Every night, my husband and I have a nightly routine with our daughter. It usually starts off with bath time filled with splashing, bubbles and fun toys. We put on her cute, little pajamas and then we pick out a story to read. Before she points to her bookshelf, eagerly awaiting the book we’ll pick out, we turn on her white noise and dim the lights. It creates such a soothing environment, so soothing I’m sometimes tempted to crawl right into bed.
It’s so easy to be distracted throughout the day with my to-do list, all of the errands I need to run, work I haven’t finished, etc. and it’s just hard to find time. It’s something I’ve been struggling with a lot lately, so the last several nights, I’ve been spending a few extra minutes of alone time with her after story time. Just her and me. I hold her in my arms (which is quite difficult nowadays) and sway back and forth as I sing to her. A lot of the time, she’ll rest her head on my chest and becomes super still.

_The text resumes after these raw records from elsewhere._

# PMC8742931-12890 2022 1824 MOESM1 ESM.xlsx-Sheet1-SPIB SPIB

Organism: Homo sapiens
Source: Enrichr library Rummagene transcription factors
Set type: gene sets mined from supplementary tables of open-access papers
Resource: https://rummagene.com/

Genes (29):
- ANXA1 (annexin A1)
- C1QB (complement C1q B chain)
- CAPZA1 (capping actin protein of muscle Z-line subunit alpha 1)
- CD48 (CD48 molecule)
- CETN3 (centrin 3)
- CTBS (chitobiase)
- CXCL12 (C-X-C motif chemokine ligand 12)
- DGKH (diacylglycerol kinase eta)
- ETS1 (ETS proto-oncogene 1, transcription factor)
- FPR1 (formyl peptide receptor 1)
- FUT4 (fucosyltransferase 4)
- HLA-DOB (major histocompatibility complex, class II, DO beta)
- ICOSLG (inducible T cell costimulator ligand)
- IL10RB (interleukin 10 receptor subunit beta)
- IL12B (interleukin 12B)
- IL17RE (interleukin 17 receptor E)
- IL18BP (interleukin 18 binding protein)
- MAK (male germ cell associated kinase)
- MLST8 (MTOR associated protein MLST8)
- MMP12 (matrix metallopeptidase 12)
- PDE4B (phosphodiesterase 4B)
- PDIA4 (protein disulfide isomerase family A member 4)
- PKD2L2 (polycystin 2 like 2, transient receptor potential cation channel)
- PSMC4 (proteasome 26S subunit, ATPase 4)
- RNASE2 (ribonuclease A family member 2)
- RNASE3 (ribonuclease A family member 3)
- RUBCN (rubicon autophagy regulator)
- TNFRSF8 (TNF receptor superfamily member 8)
- TNFSF9 (TNF superfamily member 9)

Study: PMC8742931
Genes (3076):
MYH10, NOL8, CCDC142, LOC339529, ESD, SNORD15A, PAFAH1B2, S1PR2, UBAP2, AP2A2, NFE2L1, RBMXL1, MRPS31, MEF2B, HADHA, GGT7, PIGP, HSD17B12, BMP2K, INTU, ZFC3H1, SEC11A, HCG25, CDK2AP2, ST20,
ERP44, MFAP1, ATP6V0D1, MSL2, MYO9A, FABP5, UBQLN1, DCLRE1A, HNRNPK, KBTBD2, ZNF133, NUP153, SNORD57, INTS7, WFIKKN1, MTREX, TLX2, FBN3, ZNF653, RINT1, MAN2C1, RARS2, ARL4C, ENDOG, TRAF7,
ZNF292, TMEM248, ZNF165, CCT6A, PDCD2, RPL10A, NGEF, MARS1, SENP6, GALNT3, PLK1, DNAJC3, TRIL, PSTK, SEC62, RPN2, SOD2, NDC80, FTH1, UBE2K, TMEM43, RBM5, SHOC2, SELENOF, GABPA,
SKA3, IL16, RAD52, PRLHR, ULK4, LOC151484, SDF4, HK3, DYNC1I2, KCNMB1, CYP24A1, GLG1, TMX1, ZNF460, STMP1, MRPS21, ICAM3, RUSC2, MTFR1L, MRPL11, MTURN, MSX2P1, ITSN1, BLTP3B, PCYT1A,
ZNF143, ATP6V1F, EHD2, PANK1, LOC100506178, P2RX5, RANBP1, BOD1L1, AZI2, BRAF, TEX44, CLDN1, PNISR, AP5M1, LEKR1, STRIP1, PPIA, B3GALNT2, ABCE1, HBP1, ATP6V0A4, PHF14, IST1, PPP1CB, DHCR7,
RCHY1, LOC100288842, PMS2P4, SERBP1, WAC, KIAA0930, LOC728752, ZNF511, TDRKH, PTCD2, NKTR, TRPC5, COL2A1, NSRP1, DESI1, LINC01558, PHLDA1, SLC7A4, RNF13, RNFT2, HS3ST2, H2BC15, SLC38A9, KLHL27, INO80,
HDAC6, E2F3, RPL21, RPL35, GIN1, TPM4, NARF, NT5DC2, SNORD44, CREBZF, ANKRD12, AFF4, ZNF76, NADK2, ILRUN, NAA15, TPX2, MIX23, H4C12, ARHGAP26, AKIRIN2, UTP4, TMSB4X, EMC3, UBL7,
LOC100507564, FHIP1A, RAD1, NUF2, SSR3, RABL3, ZNF267, TMEM161B, SRXN1, ZCCHC17, GPR137B, SMIM19, PIK3C3, PIH1D2, CAND1, ACTR5, MTIF3, COG2, UGP2, SPNS1, HYCC2, SENP2, NSMCE1, LOC284933, GUCD1,
C5orf34, C9orf78, CNOT9, BMS1, ABCD3, SH3GLB1, GGA3, PFDN4, ARSD, RCN2, CNN1, UHRF2, CYB5R5, CEP72, PDCD10, ZNF774, LOC100507634, H4C11, SMC5, AIRIM, RTL4, COX16, CAV2, ACP2, ZCRB1,
HAT1, USP53, LOC100506688, TAF1D, ZNF136, TAF11, USH1G, FES, CCDC51, MGC72080, YWHAQ, DAP3, AFG1L, GALNT8, OXLD1, DZANK1, DNAJC8, SUSD1, LRSAM1, BRCA1, TTYH2, G3BP2, INMT-MINDY4, CLDN4, IRAK4,
MIR2276, RRAGA, FAM135A, SRSF6, MYL12A, SRSF10, FBXO5, PRMT7, NDC1, TNPO3, PEX39, PWP1, MRPL54, MARCKS, SEC13, SRSF11, ACOT13, PJA2, MIR4417, TXNDC12, HYKK, MIR431, HSD17B14, CPSF7, PUS7,
HPSE, SEC24A, PDSS2, FUBP1, H2AZ2, COPB1, ERCC6, KRI1, MRPL17, LIG1, KARS1, IPO7, BLOC1S2, CTRL, ODR4, NCBP2, CTSB, NUDCD2, LOC100133315, DENND6A, B3GALT6, SNORD32A, THAP2, KRR1, EED,
SETDB2, POLR3F, CCT5, NDUFA11, TLE4, SLC33A1, CILP, SNORD58C, ZRANB3, SRP54, ALG2, HMCES, MIR4663, COX11, USPL1, KHDRBS2, DNAJC17, COMMD10, PROM2, FUCA2, TBL1XR1, CD9, SAFB2, GBX1, MTMR7,
TRPC1, SPATA2, LBX1, CXCR4, AIG1, BICD2, NID1, DCTN1, ATP2B4, SNRPD2, FANCD2, GTF3A, KIAA1191, MIR4690, TROAP, JPH4, TK2, USP24, RAB11FIP5, MIR4284, BBIP1, UBE4B, ZUP1, CTDSPL2, PPP3CA,
PSME4, LRRTM1, MIR936, PRDX6, TDP2, PLS1, EIF4G2, EXOC5, FLJ37035, CEP192, SNORD139, CCDC8, NEDD8-MDP1, NID2, KNL1, TMF1, GPKOW, CDA, ERP29, THADA, GJC3, METTL25, TTI1, PFKFB2, SPCS1,
IDI1, RNF150, ACAP2, PSMD13, HMGA2, TRIM37, AP3S1, UPP1, PAPSS1, ZFAS1, GLT8D1, CASP8AP2, SCO2, BSND, CBX5, LGR5, ANP32E, DYRK1A, VPS35L, WEE1, NRF1, DCHS1, PRDM10-DT, HS3ST1, RIC3,
PINK1, NTAN1, ILF3, KIAA1328, SNPH, ZNF846, ZBTB47, LOC729970, BSN-DT, ADAM15, CCT3, TSHZ2, MAGEF1, SUPT6H, DESI2, PTPDC1, P4HA3, MT1L, INAFM1, DGKE, SREBF2, DHX29, ZNF566, PKP2, ARSK,
C4orf46, TRAPPC8, PITPNB, ABT1, TMPPE, SUMO1, ZNF486, TIFA, SYDE2, SLMAP, CASP9, CHN2, MED21, NPY4R, RAB30, MIR3155B, TEX55, UNC5CL, PMF1-BGLAP, LDAH, RPL30, RYR3, VTI1A, PPIL4, RAF1,
COX20, TMEM31, ADAT2, ASAP3, CCNB2, LENG1, LRRC4, FAM219A, CCDC159, MIR3127, JPH2, LACC1, WSB1, OSBPL8, MIR933, SNORA38, NEDD8, FIGN, MASTL, NKX2-8, APPBP2, LOC100128714, CCNT1, NDUFS4, ODAD3,
MIR4683, MRPL47, VPS13B, RBM4, C14orf119, RTRAF, TIAL1, CRYZL1, ARL6IP6, CHMP5, RPL35A, CZIB, DDAH1, RAB35, ZDHHC5, HPS4, HELT, MFSD11, PRPF39, FBXW4, DBF4B, VWDE, LRRC40, MRPL3, GPR12,
C12orf60, OSTCP1, RDH10, CCNJ, LIN52, TGFB3, MORF4L1, MIR636, RAD50, ETV3, DCTN4, MIR302B, RPL36AL, EIF3H, ZBTB35, BAG1, SMARCC1, PDE12, LOC375196, APEH, PALS1, ZBED5, LACTB, TTLL1, ARGLU1,
SUMO3, CNN3, OGDH, LY6S-AS1, UBR4, ZSCAN12, MORN1, ASAH2B, RIPK2, MAP7D1, FNBP4, ASF1A, CLIC3, DSE, BMPR2, MAP1B, YTHDF2, NHLRC2, ISG20, FRMD4A, THAP12, ZNF680, PPIB, SLC2A8, RANBP3,
TRHDE, PCF11, COX7A2, C11orf24, SNORD2, RNF121, SNX13, PDE3B, GART, WDR48, AP1AR, MIR1324, NEMF, PREP, SLC25A21, ZNHIT6, PRIM2, TMEM168, SNORD54, ERGIC2, POFUT4, ING4, MAF1, NPLOC4, UQCR10,
PEX13, FRG1BP, ATE1, RAB11FIP1, NOL11, RTN3, RGS7BP, ABHD15, C7orf33, UPF3A, DRG2, ZNF641, ILK, DNAAF10, SNX18, ALPL, HOMEZ, ZC3H15, ZKSCAN1, TMEM278, SSC4D, UBE2B, HARBI1, SLX4IP, LOC100287944,
PLAA, MIEF1, ZNF814, MRPL58, RPL37A, SEH1L, H2AC11, ECE2, PHAX, WBP1, SRD5A1, CAB39L, SCFD1, TRIM11, THOC5, COPE, COG4, RSPH1, FUCA1, MRGPRE, SLC25A32, FAF2, HNRNPR, TMEM123, RAB40B,
ZSCAN32, NDUFB3, GABPB2, MIR133A2, LOC441455, MLH1, RPUSD4, LOC100507194, PTPN1, EIF2B5, C22orf39, ZNF426, HNRNPA0, ERBB2, MRPL35, PSMB4, ANAPC10, KCTD13, XG, QSOX1, TTK, PERP, LINC00229, HNRNPD, RPS3A,
PTCD3, ZNF546, ZNF274, AAK1, TTC8, PHIP, LINC01599, ARFIP1, PGP, AUNIP, PUM1, ZNF561, ACSS2, HSPA8, WWC2, EXO1, GPX7, RCOR3, RPL22L1, CLTC, MED9, SLC29A1, FLVCR1-DT, MRPL36, FBXL9P,
UTP15, DNAI4, PSMB2, NBR1, SSBP1, HECTD2, ANXA11, TRMT61B, FGFR1OP2, RFFL, AKAP6, SPAG8, TNFAIP3, CHSY3, TRMT10C, TNFRSF4, SYF2, GPR3, KMT5A, CPLANE1, LAMTOR5, WSB2, ERH, MIR1257, KDM5C,
DNM3, LOC100131564, CDK5RAP2, PHC3, CENPO, ZNF638, PPP4R2, PRNP, ZNF470, PKIG, MTAP, HAGH, FAM50B, ZNF689, MIR4672, DGLUCY, CSTF1, C21orf91, H3C1, CNOT4, KLHL3, ADRB2, LOC285593, CIMIP4, CMSS1,
ST8SIA1, RIPOR2, RASGEF1B, PTPRCAP, CDC37, MYH7, ROBO4, SNORD116-5, LUC7L2, PRPF38B, RBM33, MRPL20, LOC100129027, ARPC5, LSAMP, ETFDH, HOXC13, CTPS2, OSER1, GBA1LP, LINC03103, ADAR, PDHX, RCBTB2, ZMAT5,
NDUFAF7, ZNF691, TSPYL1, NT5C2, KLK14, ZNF254, CDK13, LPCAT4, L3HYPDH, HMBOX1, GOT2, REXO2, TXLNG, RSL1D1, SNORD37, NLE1, ESRP1, VDR, ARHGAP5-AS1, ORMDL2, CBLL1, CNPY4, PEMT, NIP7, CCR1,
LARS1, ANAPC16, ITGB3BP, SPACA6, MGAT1, PRDX5, FDFT1, CHTF8, ARHGEF12, SIRAL1, ATP6V1A, SCLY, CECR3, SLFN13, IBTK, MATCAP2, TRPM2, KDM5A, RAB6B, TINF2, USO1, ABCA15P, SSNA1, SNRPF, AQP6,
SLF1, SRRD, EZH1, MTRF1L, PFKM, ATXN2L, SOX11, IDH3B, DYDC1, NUP214, LRRN1, KSR2, FBXO17, MRPL16, LOC148413, MC5R, TYW3, STAT1, BUD31, WDR26, SNORD56, ANKHD1, NUP93, PTPN4, SLC22A4,
MBLAC2, DEFB1, MIR4707, PARP16, TBC1D14, PQBP1, RMI1, THOC1, RNF208, CCNH, SPATS2L, SNORA52, DUS3L, CPXM1, ZNF592, EEF1A1, YWHAE, MIR365A, STAT6, CHRNA2, CCDC66, CALCB, PPM1L, TERF2IP, STK11IP,
SRP72, CDC27, SFR1, GNG2, XPO4, CRMA, GNAI3, ICAM5, POLR3C, SNHG9, DTL, EOGT, PEX26, MTIF2, TRA2A, RBSN, RECQL, TRH, MX2, ERICH6, COMMD2, ZNF3, MOB1B, CEP290, ADSL,
MDM4, H2BC11, FAM184B, TXLNA, WDFY3-AS2, ZNF148, DIP2B, PDE7A, B2M, ELMOD1, ZC3H11A, TM9SF4, MAGEA1, CNOT8, CCT6B, CNOT6L, MEX3B, IKZF4, KMT5C, ZNF71, OVCA2, PCLO, PDXK, SNORD124, EPC1,
ICE2, PAXX, H2AC15, CCP110, COA6, KAZN, RELCH, KIF24, AFF1, WDR73, SPSB3, LUC7L3, TLE6, ARMC8, YARS1, MIR100HG, RMST, HMGB2, SYT12, DNAJC27, USP32, RPL24, MYD88, ZNF79, GIGYF1,
TMPRSS13, PDE9A, SAFB, DCUN1D1, ELAPOR1, ASIC2, MIR1205, FAM234A, WDR77, SLC30A10, MARCHF3, H2BC12, GPATCH2, FAM131C, TRIM59, ITGB1BP1, GUF1, KLK8, DMAP1, SCARNA11, ACVR2A, MIS12, MRPL15, RAD21-AS1, LOC100289361,
EMSY, ADAM30, ATP5MG, SPRING1, ECI1, SLC38A6, NDUFB4, PAGR1, NBR2, FIBP, LINC00460, ABCC10, SNORD75, CSTF3, NUSAP1, DANCR, FBXO22, CEACAM8, MICOS13, CSTF2T, PCIF1, ZNF622, HOXC10, EFCAB7, SFXN3,
GUSB, ELAPOR2, PMS1, CLN5, ETNK1, ELAVL2, CFAP43, RSRC2, RGS5, LIN28B, CWC27, GRP, SLC35F5, TNFRSF10D, HEATR5B, RPL12, ZNF793, TM2D2, DXO, THAP6, MIR4429, ABCC8, VPS26A, MIR138-1, SNORD83B,
LRRC8C, MIP, DCAF8, NODAL, MAP2K1, CEPT1, SLC12A8, TPM1, LIN7C, NELL1, ENSA, SIGLEC15, SEC24C, SLBP, CEP63, MED17, KCTD9, NAA50, CAMSAP2, PRDM10, SSTR2, NUCKS1, CDC45, OTUD6B, MIF,
NFYA, STAG1, NALF1, CLIC4, NCOA2, ZBTB34, HSD11B1L, GRIN2C, DCP1A, UBE2G2, TCTA, ZKSCAN7, UBE2W, RILPL2, EBAG9, KLHDC2, CEMIP2, PIGW, DNAJB8, PHF20, LRRC8C-DT, KLHDC3, PLEKHG3, ENO1-AS1, HSPA9,
FBXL5, AMZ2, HERPUD1, SNHG7, SREK1, KTN1, FUT9, SERP1, PLA2G6, HCK, TTC12, SF3B1, MRPL13, MRPS33, DPH3, CCDC28A, NDUFAF5, CD2AP, UQCC6, MPI, PRRC1, NSA2, ZNF710, TMEM97, EGR3,
PDZD8, LOC100129935, PKIA, PCSK1, ST20-MTHFS, BTF3, TMEM87B, HIF1A, PGRMC1, PSME3, SLITRK5, SLTM, VPS33A, TMEM259, NDUFV2, ENOPH1, PCNT, AIFM1, MRPS12, CREB3L1, PTPN14, EPHA10, HECTD1, MIR4513, ZBTB4,
SLC16A5, XGY2, RELA, FMN1, EIF3L, CCAR2, RPS6KB2, YY1AP1, ATP5F1C, ATG3, DENND4A, WDR5B, PPP1R13L, ZNF808, IMMP2L, SYN3, DHX35, B4GALT5, TRAPPC4, ALKAL1, EDRF1, QSER1, SLC22A13, TMEM216, DLK2,
NECAP2, TYW2, SUMF1, NAA40, LPXN, JPH1, FZD2, GNL3L, MAPRE1, PITPNM2, CHM, DECR1, CRK, HOTAIR, XPNPEP3, SLC11A2, RMP64, SERINC5, H1-4, WBP11, SRSF7, ISLR2, MIR487A, PARK7, TTC28-AS1,
GFOD1, NEUROG3, TTC32, RPTOR, SS18, ACTL6A, CYP4V2, ZNF830, NCAPG, ERLIN2, LOC100288911, HEBP2, SDCBP2, MTA2, RAD54L, INPP5F, HYI, METTL18, MAN2B1, PEX1, ZZZ3, DLEU7, MIR486-1, MIS18BP1, SNORD46,
KYAT3, LINC00265, CAST, CDC42BPA, S100A3, KIAA0825, OR1M1, KNCN, MIAT, MIR1238, GTF2F2, PKNOX1, S100A1, SNORD36B, SH3TC1, TMEM205, FGF8, HDAC11, USP20, DYDC2, MAPRE3, LNPEP, CDC50A, CHD9, BRF2,
CRY1, CCNT2, APIP, LINC02872, SLC35H1, C11orf52, HNRNPH2, MPC2, MS4A3, UBE2C, PHF12, F12, TNFRSF18, ARMC5, NCR3LG1, SUCO, RPS6, EFCAB6, CCDC80, ATAD5, GYG2, DMKN, DLX3, AURKA, DDC,
NAT10, PDCD4, UFD1, ZNF317, COP1, TELO2, SELENOV, COG5, EPHA3, PIGV, AMER2, ZBTB20, TSPAN15, PPM1D, GSTO1, TRMT5, SNORD104, ICE1, XPNPEP1, TMEM238, LENG9, GIMAP8, ADSS1, CAMLG, CA5BP1,
HACD2, PPOX, NHS, SCYL3, CCDC59, ACY1, SIX6, TAF6L, DRC8, NAA30, EAPP, ZDHHC3, ESF1, ULBP1, DMTF1, SNHG5, ABRACL, TBC1D2, EPS8L1, ARK2N, C20orf96, SELENOI, TEN1, HNRNPUL2-BSCL2, CCND3,
CD6, MANEAL, NOSIP, RRP36, FMC1, AGPAT5, ENO1, TMEM35A, PLPP2, GNA13, AIDA, LOC100133286, HSPE1, RARRES2, MTMR14, CGGBP1, RAET1G, SLC26A6, JUN, SPATS2, LOC100506023, BICD1, GALR3, U2AF2, NKAPD1,
LRPAP1, MIR496, PRCP, SLC50A1, CISD2, STARD4, MRPS24, UFSP2, MAPK1IP1L, SAMTOR, DISC1, IRF3, H4C8, RIOK3, NAT9, PLS3, SUCLA2, TNIK, ACSBG1, SEPTIN11, H2AC14, OVCH1, ARL4A, GRK1, INTS9,
RNF115, DNAJC22, CYCS, LOC100506384, MCCC2, EIF3D, GJB7, ST7L, RPS13, POFUT3, NDUFV1, CAPG, MIR760, INTS2, PIP4K2B, NUCLEOLIN, KLHL29, PMF1, GFM2, TSPAN1, ADPRS, PRCC, TARS1, PPID, CFDP1,
WWTR1-AS1, ADAMTS19, EIF4E2, ZNF141, TMA16, U2SURP, EFCAB13, MIR4269, NPC1, PHF10, KCNK5, ZBED3, TTC1, DNPH1, LOC284837, NCCRP1, CD109, NFE2, ACAA1, MRE11, COPS5, CFL1P1, MRPL1, PDK3, ST8SIA2,
ZNF613, DCP1B, B9D2, RB1CC1, PGM2L1, RFX1, MOV10, COLGALT1, GTF2B, DZIP3, WIPF2, MTNAP1, DDX6, CDIN1, ACBD5, C2CD3, USP15, HIGD1A, NEK7, ZNF345, RPF2, RPRD2, SCARNA21, TMEM59, GEMIN7,
BROX, FNDC1, UROS, ZGRF1, TTC3, PXDC1, DNAH5, TMEM128, TLE1, ATP6V1G2, RTTN, CENATAC, AKIRIN1, KHDC4, LRRC1, GTF2A1, C3orf38, BDNF-AS, CEP164, SRRM2, EPDR1, APOC4-APOC2, CACNA2D1, KATNB1, NDRG1,
ZBTB16, CEP57, MAD2L1, UQCRC1, CIMIP6, RAP2A, SYTL2, CTDSPL, NKG7, SNRPE, PLA2G3, ADH5, RASSF10, TMPO, DKC1, ALK, EIF2S3, AASDHPPT, NXF1, STAM, C11ORF48, GRID2, ZNF724, EIF2A, RSF1,
KIN, GALNTL6, SCAF11, FITM1, GBA2, ANKHD1-EIF4EBP3, MGAT5B, DPH6, PIGF, GMPR2, IMPA2, FFAR2, TPP2, PRPSAP1, CD99P1, RSRP1, GOT1, PTAFR, NIPSNAP2, WNT11, SH2B1, CEP250, FLJ36000, TIMCC, SNORA68,
ACVR1B, SERINC1, TMEM167A, PDGFRB, GPN3, PTPRZ1, MRPS18C, LINC00526, NCLN, GLMN, MIR647, ESR2, TRIM44, RPL21P28, BRIX1, MRPS27, GPHN, CCT6A2P, OPA1, TGFB2, NTF3, PCNX4, DUS2, MPLKIP, ATG14,
EIF4G3, TMCO1, FKBP9, ANKFY1, TMEM235, CDKL2, THSD1P1, OSTC, ANKRD49, CDH3, DYNLRB1, CDK5RAP1, GABPB1-IT1, LMOD1, GANC, MRPL10, COX5B, PRKDC, IGFBP6, TMED1, LIPG, MIR1282, DHX8, EIF3A, KPNA5,
PCNA-AS1, EPC2, CAAP1, TP53, DCAF6, DACT3, ZNF184, RNPEP, LOC644656, ANXA4, MIR4741, MTMR10, SRCAP, XPO1, PSAP, TTC27, OXSR1, CHMP2B, PTPN23, SRM, ZNF140, LRRC23, NHLRC1, HSPA14, CCDC174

Most nights are the same, but there was one specific night that really stood out to me. We were sitting on the floor together as I started singing Adele’s “Make You Feel My Love” (the song I sing to her every night). As I sang, “when the rain is blowing in your face, and the whole world is on your case, I could offer you a warm embrace to make you feel my love,” she grabbed my chin with her little hands, as to embrace my face just like I was stating in the song. In that little moment all of my worries, fears and stress from the day vanished because even though she couldn’t communicate it, she let me know how much she loved me and was grateful that I was there with her.
It’s a memory I’ll never forget because she showed me what life is about. Her loving gesture helped me recognize none of the busyness matters, and what does matter are the moments I spend with her and my husband. Being present with my family will bring me far more joy than crossing something off my to-do list, or checking my Instagram feed.
So for now, I’ll continue to hold her and sing every night because I know it brings us both comfort spending that quiet time together, and someday I’ll miss being able to hold my baby in my arms and being overwhelmed by the sweet fragrance of her shampoo. And I’ll continue to be present and make a point to recognize her kind actions because these are the moments I’ll keep with me for the rest of my life, and the times we’ll both cherish when we look back on her younger years.